> [Goal of the exercise]:
This exercise calls for copying every line below that holds the word "white".

───── Information supplied

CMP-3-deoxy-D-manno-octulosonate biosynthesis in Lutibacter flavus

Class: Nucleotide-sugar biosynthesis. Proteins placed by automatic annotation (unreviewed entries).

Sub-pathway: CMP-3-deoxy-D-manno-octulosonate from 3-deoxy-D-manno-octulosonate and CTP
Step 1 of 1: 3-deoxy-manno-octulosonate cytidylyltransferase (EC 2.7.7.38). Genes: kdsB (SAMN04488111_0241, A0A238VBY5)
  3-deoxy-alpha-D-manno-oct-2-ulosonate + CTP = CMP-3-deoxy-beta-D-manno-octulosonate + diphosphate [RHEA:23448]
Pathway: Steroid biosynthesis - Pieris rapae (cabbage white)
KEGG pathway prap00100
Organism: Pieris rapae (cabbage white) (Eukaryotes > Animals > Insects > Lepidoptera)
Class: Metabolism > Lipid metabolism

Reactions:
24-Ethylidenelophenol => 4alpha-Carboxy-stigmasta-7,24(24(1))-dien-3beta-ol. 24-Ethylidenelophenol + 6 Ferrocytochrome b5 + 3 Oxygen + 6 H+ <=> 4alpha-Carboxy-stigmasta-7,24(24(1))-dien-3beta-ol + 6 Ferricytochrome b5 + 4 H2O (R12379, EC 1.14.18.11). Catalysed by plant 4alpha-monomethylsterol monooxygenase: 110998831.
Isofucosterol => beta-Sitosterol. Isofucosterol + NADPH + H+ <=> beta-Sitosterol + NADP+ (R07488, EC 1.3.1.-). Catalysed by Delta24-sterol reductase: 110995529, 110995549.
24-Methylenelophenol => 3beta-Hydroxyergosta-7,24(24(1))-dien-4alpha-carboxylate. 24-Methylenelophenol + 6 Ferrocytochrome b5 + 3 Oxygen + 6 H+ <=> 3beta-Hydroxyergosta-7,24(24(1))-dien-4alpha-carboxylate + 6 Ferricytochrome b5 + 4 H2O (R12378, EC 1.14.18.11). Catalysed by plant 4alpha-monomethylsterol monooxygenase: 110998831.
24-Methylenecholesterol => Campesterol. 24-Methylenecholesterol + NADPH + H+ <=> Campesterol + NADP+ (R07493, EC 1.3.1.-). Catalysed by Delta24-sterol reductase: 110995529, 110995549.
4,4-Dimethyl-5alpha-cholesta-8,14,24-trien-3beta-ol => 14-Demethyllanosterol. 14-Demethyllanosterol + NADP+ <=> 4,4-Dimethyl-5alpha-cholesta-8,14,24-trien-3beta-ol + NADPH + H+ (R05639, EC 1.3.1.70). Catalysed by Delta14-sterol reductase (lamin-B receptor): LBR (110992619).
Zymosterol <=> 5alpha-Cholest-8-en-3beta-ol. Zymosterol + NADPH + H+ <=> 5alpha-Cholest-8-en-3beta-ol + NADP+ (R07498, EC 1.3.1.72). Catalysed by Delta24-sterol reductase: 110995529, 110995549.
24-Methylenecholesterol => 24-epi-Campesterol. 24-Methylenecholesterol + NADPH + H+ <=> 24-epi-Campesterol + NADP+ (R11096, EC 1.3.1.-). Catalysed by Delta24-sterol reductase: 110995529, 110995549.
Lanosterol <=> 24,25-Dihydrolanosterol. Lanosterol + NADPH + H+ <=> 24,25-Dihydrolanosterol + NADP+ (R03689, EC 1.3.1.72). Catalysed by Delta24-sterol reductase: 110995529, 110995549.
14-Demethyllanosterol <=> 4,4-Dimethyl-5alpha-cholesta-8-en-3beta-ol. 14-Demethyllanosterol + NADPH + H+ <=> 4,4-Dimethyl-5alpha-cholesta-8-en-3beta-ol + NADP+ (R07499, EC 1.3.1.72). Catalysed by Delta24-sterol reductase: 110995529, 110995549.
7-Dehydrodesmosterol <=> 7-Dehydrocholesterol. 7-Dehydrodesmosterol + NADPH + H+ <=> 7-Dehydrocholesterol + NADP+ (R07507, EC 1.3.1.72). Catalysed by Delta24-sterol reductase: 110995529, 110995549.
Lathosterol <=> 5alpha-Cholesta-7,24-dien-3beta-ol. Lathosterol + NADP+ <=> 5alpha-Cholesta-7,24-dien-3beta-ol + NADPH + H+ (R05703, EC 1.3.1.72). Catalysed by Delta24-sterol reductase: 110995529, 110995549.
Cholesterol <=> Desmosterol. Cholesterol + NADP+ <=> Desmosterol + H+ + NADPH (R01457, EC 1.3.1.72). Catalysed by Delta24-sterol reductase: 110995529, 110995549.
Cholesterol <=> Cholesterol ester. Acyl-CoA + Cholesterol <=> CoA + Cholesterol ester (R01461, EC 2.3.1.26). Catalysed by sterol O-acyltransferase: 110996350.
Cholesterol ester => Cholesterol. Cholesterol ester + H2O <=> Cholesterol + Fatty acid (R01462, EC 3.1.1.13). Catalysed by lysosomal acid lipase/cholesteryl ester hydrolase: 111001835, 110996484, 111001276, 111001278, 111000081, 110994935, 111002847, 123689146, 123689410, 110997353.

──────────

> [Exercise output]:
Pathway: Steroid biosynthesis - Pieris rapae (cabbage white)
Organism: Pieris rapae (cabbage white) (Eukaryotes > Animals > Insects > Lepidoptera)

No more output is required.